Work task:
What lines in the data hold the string "pldA"? Show them.

Available data:
A KEGG organism pathway
Organism: Salmonella enterica subsp. enterica serovar Typhi CT18 (Prokaryotes > Bacteria > Enterobacteria > Salmonella)

[Reactions]
* O-1-Alk-1-enyl-2-acyl-sn-glycero-3-phosphoethanolamine => 1-(1-Alkenyl)-sn-glycero-3-phosphoethanolamine. O-1-Alk-1-enyl-2-acyl-sn-glycero-3-phosphoethanolamine + H2O <=> 1-(1-Alkenyl)-sn-glycero-3-phosphoethanolamine + Carboxylate (R07379, EC 3.1.1.4). Catalysed by phospholipase A1/A2: pldA (STY3602).
* 1-Radyl-2-acyl-sn-glycero-3-phosphocholine => 1-Organyl-2-lyso-sn-glycero-3-phosphocholine. 1-Radyl-2-acyl-sn-glycero-3-phosphocholine + H2O <=> 1-Organyl-2-lyso-sn-glycero-3-phosphocholine + Carboxylate (R07387, EC 3.1.1.4). Catalysed by phospholipase A1/A2: pldA.

This pathway is Ether lipid metabolism - Salmonella enterica subsp. enterica serovar Typhi CT18.
KEGG pathway sty00565
Class: Metabolism > Lipid metabolism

Reply:
* O-1-Alk-1-enyl-2-acyl-sn-glycero-3-phosphoethanolamine => 1-(1-Alkenyl)-sn-glycero-3-phosphoethanolamine. O-1-Alk-1-enyl-2-acyl-sn-glycero-3-phosphoethanolamine + H2O <=> 1-(1-Alkenyl)-sn-glycero-3-phosphoethanolamine + Carboxylate (R07379, EC 3.1.1.4). Catalysed by phospholipase A1/A2: pldA (STY3602).
* 1-Radyl-2-acyl-sn-glycero-3-phosphocholine => 1-Organyl-2-lyso-sn-glycero-3-phosphocholine. 1-Radyl-2-acyl-sn-glycero-3-phosphocholine + H2O <=> 1-Organyl-2-lyso-sn-glycero-3-phosphocholine + Carboxylate (R07387, EC 3.1.1.4). Catalysed by phospholipase A1/A2: pldA.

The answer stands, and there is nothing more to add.